Instructions for the task:
Which lines below contain "receptor"? Copy every one of them.

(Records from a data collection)
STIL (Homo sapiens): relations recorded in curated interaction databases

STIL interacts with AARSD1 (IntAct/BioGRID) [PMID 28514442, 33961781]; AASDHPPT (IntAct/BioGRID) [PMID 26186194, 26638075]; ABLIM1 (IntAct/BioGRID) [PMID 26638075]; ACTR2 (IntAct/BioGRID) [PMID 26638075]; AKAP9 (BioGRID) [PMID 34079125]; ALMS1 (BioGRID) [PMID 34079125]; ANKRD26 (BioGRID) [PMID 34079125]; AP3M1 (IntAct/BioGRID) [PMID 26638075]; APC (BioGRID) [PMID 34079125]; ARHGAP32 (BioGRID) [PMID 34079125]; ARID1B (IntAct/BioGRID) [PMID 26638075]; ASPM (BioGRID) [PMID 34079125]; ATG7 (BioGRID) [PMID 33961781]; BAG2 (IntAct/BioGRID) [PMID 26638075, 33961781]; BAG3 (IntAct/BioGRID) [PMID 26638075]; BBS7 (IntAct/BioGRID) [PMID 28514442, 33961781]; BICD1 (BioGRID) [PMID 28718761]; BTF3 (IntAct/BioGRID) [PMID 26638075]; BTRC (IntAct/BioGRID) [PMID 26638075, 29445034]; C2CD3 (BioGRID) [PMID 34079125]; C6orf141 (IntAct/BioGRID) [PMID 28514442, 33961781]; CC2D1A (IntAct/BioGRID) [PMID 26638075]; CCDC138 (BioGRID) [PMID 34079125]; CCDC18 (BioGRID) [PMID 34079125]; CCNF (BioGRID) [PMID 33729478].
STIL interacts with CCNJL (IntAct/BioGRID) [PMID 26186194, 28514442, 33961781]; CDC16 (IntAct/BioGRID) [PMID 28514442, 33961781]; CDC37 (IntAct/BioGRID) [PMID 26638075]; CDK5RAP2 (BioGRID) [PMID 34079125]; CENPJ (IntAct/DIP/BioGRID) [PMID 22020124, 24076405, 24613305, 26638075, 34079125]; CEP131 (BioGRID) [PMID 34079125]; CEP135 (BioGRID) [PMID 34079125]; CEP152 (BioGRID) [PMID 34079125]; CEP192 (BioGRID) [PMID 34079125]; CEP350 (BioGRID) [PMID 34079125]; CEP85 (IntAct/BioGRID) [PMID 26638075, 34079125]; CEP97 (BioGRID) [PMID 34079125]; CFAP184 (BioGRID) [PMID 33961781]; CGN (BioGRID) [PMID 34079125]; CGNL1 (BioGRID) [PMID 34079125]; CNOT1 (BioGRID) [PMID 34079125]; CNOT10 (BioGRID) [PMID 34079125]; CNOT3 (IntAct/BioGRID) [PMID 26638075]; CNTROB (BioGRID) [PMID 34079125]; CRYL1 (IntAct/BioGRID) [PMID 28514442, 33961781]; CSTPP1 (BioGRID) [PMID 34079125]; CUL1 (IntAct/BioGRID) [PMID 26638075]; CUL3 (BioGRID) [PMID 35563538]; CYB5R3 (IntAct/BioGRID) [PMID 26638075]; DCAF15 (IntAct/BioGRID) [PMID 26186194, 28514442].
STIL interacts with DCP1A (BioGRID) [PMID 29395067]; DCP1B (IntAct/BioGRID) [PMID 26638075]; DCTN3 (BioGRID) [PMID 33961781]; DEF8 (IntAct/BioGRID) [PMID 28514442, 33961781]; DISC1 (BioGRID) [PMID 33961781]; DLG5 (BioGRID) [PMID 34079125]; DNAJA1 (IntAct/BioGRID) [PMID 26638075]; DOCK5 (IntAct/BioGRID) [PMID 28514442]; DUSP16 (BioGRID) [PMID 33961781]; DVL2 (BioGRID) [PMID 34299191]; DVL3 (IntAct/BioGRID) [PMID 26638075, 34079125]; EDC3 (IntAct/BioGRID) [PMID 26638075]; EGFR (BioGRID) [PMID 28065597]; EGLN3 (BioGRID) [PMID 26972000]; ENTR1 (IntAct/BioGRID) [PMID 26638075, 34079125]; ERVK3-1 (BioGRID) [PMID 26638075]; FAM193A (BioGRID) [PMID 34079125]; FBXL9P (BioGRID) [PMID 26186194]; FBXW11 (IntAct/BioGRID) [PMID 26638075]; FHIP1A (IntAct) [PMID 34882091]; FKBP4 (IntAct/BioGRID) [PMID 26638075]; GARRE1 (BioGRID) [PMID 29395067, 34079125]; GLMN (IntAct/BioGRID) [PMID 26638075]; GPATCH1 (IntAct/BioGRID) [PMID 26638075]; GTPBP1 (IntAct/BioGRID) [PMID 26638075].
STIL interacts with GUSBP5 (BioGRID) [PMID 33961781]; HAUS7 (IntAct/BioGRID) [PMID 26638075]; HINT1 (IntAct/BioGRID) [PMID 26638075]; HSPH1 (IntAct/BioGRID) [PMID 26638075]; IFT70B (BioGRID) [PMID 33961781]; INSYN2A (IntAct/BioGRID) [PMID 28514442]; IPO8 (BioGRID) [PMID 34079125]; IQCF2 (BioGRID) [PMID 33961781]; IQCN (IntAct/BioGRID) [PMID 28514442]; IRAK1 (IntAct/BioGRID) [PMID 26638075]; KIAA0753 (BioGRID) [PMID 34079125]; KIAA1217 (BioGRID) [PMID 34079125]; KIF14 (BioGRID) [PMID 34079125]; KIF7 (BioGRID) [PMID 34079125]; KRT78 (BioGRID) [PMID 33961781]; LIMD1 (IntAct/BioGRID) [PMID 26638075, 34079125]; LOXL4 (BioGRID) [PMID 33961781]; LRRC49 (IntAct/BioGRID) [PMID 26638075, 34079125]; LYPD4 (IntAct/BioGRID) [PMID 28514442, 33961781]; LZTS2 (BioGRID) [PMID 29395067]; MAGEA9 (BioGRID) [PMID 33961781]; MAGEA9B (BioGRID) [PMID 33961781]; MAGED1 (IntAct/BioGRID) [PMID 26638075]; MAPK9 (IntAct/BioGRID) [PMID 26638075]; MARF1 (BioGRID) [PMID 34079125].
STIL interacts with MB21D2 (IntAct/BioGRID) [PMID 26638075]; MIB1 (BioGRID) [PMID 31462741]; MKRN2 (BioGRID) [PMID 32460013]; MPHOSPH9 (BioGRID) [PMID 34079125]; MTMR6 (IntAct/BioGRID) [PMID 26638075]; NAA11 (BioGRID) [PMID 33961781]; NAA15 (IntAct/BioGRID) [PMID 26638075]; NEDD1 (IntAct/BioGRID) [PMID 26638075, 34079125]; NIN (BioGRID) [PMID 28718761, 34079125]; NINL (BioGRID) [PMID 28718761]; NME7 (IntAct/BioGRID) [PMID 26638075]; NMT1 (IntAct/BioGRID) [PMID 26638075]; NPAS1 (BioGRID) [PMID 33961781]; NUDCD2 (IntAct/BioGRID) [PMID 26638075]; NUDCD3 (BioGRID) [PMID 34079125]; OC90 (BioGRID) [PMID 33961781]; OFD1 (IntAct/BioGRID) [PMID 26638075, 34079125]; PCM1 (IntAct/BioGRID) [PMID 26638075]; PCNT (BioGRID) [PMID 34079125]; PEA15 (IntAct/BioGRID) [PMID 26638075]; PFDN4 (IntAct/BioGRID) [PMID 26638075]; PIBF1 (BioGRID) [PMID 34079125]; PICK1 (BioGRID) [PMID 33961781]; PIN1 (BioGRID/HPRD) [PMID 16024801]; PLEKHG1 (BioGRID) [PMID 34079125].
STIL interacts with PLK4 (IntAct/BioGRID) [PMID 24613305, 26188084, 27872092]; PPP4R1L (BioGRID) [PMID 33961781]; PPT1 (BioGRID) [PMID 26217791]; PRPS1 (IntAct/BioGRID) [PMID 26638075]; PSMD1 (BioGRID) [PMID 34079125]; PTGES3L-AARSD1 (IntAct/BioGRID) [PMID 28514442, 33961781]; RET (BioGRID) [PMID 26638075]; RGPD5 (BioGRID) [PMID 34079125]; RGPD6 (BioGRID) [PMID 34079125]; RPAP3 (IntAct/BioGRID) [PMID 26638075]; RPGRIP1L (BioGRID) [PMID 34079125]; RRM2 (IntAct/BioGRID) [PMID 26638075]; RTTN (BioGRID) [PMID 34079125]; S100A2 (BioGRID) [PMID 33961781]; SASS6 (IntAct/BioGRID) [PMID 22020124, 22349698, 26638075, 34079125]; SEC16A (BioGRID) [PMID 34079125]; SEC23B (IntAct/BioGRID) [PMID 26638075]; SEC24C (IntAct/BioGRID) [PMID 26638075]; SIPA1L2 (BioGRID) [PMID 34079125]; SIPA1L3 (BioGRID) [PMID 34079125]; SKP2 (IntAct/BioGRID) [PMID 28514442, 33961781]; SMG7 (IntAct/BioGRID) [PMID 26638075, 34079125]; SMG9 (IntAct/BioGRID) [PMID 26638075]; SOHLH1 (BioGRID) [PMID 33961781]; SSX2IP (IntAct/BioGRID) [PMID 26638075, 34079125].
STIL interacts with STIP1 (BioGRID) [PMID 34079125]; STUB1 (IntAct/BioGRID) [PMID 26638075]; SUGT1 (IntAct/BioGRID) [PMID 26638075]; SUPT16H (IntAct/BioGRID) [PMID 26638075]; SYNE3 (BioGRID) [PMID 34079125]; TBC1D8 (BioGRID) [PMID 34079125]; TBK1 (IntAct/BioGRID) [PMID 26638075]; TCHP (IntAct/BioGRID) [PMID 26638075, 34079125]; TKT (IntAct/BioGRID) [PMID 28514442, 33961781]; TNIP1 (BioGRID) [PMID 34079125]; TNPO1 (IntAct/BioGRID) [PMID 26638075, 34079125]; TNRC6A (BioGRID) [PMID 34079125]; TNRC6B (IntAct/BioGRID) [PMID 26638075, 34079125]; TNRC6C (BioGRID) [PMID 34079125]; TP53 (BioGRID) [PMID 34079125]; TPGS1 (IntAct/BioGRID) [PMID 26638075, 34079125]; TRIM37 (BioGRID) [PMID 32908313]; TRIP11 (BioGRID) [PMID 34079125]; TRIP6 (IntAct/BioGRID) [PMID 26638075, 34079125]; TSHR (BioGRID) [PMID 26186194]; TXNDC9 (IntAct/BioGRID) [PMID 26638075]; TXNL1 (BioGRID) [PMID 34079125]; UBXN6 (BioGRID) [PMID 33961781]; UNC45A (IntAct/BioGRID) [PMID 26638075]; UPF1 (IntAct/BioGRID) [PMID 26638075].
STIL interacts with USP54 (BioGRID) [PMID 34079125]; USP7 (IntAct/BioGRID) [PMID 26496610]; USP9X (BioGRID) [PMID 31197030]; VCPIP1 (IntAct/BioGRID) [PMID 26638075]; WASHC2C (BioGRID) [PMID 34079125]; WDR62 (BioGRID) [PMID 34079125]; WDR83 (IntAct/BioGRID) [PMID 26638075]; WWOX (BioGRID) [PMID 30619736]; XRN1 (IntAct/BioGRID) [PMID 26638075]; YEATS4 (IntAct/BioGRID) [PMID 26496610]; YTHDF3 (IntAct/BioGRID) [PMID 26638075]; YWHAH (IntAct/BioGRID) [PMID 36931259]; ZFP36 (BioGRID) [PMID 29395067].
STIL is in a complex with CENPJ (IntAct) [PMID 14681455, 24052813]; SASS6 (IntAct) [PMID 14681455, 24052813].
==
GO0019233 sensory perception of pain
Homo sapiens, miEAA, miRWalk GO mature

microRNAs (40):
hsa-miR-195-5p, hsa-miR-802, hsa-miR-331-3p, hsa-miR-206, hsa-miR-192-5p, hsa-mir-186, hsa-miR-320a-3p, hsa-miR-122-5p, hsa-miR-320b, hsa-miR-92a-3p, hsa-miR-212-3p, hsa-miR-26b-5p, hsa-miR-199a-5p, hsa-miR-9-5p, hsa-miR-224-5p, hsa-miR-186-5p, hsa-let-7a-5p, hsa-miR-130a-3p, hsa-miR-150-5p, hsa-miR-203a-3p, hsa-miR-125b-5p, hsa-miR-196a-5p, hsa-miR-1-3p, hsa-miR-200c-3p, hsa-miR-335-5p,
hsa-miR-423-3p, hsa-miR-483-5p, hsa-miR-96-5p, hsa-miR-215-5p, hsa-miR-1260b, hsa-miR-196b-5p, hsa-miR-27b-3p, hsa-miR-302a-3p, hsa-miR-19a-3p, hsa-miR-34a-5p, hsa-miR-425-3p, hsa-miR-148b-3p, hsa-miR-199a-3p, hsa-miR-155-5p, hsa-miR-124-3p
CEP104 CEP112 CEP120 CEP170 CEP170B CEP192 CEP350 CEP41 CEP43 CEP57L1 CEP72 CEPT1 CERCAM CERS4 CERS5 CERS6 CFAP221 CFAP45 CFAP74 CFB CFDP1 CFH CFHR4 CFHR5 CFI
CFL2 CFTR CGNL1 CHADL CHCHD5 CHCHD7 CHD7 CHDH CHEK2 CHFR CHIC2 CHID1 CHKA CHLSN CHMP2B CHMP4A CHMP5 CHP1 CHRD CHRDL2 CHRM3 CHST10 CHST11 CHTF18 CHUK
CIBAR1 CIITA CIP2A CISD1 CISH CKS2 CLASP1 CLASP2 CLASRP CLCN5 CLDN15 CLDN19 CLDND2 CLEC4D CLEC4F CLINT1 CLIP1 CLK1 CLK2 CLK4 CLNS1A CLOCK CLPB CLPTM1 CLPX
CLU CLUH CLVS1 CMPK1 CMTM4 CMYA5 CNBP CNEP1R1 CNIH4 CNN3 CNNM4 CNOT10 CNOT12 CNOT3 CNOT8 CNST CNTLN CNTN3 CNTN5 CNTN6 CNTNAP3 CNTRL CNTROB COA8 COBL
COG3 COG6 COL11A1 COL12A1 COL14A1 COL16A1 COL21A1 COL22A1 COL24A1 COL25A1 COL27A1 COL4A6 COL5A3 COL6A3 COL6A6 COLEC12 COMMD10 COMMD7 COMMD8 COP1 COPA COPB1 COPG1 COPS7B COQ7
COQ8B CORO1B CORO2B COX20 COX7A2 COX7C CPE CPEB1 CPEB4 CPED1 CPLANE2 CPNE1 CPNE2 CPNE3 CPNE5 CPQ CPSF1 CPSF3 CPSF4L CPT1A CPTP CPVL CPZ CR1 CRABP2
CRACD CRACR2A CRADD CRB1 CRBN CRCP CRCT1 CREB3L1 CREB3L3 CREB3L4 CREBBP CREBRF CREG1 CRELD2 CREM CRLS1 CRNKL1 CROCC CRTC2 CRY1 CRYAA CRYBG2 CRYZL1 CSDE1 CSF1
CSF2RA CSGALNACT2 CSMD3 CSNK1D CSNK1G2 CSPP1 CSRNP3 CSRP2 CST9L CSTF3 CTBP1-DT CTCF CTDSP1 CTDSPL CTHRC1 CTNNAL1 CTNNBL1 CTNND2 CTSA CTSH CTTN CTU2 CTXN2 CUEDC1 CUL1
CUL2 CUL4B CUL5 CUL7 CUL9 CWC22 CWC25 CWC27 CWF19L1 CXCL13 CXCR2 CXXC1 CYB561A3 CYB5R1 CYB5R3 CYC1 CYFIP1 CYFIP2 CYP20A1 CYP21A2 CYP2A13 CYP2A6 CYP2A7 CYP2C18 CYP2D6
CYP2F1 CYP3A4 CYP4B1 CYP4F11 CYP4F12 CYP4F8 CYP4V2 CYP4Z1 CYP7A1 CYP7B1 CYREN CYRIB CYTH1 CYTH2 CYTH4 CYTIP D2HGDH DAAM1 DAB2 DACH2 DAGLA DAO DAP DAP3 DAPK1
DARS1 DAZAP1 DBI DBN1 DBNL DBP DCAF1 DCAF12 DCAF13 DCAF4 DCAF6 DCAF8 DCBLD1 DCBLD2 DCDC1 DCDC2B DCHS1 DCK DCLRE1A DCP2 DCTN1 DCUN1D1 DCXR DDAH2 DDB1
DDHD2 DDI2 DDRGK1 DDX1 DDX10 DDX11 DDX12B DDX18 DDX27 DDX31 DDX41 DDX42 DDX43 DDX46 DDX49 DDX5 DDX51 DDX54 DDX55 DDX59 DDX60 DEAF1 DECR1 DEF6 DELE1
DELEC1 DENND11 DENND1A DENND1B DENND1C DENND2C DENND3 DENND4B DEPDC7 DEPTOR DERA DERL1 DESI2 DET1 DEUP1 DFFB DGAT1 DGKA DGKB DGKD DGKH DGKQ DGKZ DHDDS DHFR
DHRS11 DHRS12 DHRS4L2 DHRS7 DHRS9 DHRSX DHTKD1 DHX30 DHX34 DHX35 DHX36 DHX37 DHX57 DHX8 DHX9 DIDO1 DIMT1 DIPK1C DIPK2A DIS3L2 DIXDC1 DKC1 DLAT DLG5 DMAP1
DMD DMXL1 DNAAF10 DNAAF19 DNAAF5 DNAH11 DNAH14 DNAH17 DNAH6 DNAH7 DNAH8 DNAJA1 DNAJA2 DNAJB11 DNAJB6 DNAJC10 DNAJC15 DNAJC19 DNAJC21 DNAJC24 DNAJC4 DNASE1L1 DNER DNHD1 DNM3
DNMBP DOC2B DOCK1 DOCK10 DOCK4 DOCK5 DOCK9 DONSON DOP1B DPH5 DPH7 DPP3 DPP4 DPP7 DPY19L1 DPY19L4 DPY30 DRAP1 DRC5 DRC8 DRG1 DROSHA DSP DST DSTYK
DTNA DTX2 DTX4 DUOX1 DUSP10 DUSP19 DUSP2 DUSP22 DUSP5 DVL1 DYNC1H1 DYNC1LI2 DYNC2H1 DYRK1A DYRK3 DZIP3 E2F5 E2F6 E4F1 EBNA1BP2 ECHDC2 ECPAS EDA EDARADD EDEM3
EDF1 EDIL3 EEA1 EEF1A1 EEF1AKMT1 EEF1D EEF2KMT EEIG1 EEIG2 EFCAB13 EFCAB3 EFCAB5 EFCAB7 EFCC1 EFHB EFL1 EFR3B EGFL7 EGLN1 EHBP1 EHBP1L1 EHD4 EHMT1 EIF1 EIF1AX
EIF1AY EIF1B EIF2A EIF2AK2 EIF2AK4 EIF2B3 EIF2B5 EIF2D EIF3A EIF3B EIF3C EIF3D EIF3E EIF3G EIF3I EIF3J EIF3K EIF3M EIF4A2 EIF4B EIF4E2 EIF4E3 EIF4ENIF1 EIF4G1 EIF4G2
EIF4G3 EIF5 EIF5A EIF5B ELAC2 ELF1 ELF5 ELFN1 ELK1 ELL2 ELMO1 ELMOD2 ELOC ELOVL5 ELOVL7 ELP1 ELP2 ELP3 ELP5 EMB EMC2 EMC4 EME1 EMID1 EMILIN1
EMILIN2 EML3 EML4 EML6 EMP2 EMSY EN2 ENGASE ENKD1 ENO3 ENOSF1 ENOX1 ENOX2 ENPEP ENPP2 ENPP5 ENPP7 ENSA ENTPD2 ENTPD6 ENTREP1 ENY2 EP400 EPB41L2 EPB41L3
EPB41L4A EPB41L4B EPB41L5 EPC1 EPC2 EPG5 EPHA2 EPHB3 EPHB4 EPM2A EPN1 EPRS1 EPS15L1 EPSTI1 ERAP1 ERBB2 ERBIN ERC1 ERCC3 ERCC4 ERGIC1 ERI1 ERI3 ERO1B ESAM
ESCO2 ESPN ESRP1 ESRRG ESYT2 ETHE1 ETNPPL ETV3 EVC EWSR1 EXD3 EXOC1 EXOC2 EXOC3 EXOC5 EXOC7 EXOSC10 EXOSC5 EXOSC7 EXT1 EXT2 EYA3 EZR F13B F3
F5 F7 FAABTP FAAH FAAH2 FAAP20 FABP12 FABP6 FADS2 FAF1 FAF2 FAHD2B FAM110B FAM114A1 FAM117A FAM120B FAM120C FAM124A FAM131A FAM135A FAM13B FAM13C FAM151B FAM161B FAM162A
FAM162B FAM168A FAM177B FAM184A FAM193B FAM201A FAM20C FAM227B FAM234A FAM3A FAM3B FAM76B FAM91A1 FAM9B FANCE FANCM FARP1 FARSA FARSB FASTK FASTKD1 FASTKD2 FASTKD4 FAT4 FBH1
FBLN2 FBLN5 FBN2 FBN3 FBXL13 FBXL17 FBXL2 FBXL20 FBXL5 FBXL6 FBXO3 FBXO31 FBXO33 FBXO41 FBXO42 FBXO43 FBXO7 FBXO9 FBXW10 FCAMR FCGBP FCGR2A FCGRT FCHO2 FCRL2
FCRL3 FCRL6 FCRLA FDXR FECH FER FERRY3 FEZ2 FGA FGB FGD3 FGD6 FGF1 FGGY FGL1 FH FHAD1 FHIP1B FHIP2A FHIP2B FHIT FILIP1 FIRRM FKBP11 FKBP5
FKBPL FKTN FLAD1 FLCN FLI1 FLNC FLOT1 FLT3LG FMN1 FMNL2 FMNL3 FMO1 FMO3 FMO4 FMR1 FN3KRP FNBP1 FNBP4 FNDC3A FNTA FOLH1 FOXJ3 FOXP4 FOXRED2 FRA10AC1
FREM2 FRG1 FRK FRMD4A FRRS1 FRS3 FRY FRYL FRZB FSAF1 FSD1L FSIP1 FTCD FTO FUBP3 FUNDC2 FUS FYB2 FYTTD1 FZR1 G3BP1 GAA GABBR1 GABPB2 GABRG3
--
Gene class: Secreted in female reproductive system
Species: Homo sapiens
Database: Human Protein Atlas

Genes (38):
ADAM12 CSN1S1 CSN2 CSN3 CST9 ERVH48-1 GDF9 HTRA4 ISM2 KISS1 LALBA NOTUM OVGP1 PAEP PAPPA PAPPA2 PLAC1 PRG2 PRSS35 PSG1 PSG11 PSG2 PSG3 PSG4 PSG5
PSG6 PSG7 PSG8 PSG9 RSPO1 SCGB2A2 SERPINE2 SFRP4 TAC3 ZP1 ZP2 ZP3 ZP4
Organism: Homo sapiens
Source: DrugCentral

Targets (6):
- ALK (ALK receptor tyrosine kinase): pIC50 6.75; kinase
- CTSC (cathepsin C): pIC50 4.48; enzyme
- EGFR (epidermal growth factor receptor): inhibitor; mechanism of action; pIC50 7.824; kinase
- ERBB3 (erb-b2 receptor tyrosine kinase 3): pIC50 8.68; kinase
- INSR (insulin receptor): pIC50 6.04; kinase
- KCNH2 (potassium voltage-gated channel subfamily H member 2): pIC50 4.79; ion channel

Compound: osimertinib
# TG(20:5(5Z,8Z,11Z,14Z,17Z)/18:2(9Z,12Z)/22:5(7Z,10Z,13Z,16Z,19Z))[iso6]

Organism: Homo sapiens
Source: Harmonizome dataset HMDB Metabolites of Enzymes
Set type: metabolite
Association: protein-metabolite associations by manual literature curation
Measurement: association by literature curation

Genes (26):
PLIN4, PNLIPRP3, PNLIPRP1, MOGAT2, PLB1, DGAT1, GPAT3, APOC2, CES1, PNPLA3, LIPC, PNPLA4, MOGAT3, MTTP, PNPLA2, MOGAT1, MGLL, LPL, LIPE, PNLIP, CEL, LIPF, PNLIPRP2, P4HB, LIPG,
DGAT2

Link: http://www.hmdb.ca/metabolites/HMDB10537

Output of the task:
- ALK (ALK receptor tyrosine kinase): pIC50 6.75; kinase
- EGFR (epidermal growth factor receptor): inhibitor; mechanism of action; pIC50 7.824; kinase
- ERBB3 (erb-b2 receptor tyrosine kinase 3): pIC50 8.68; kinase
- INSR (insulin receptor): pIC50 6.04; kinase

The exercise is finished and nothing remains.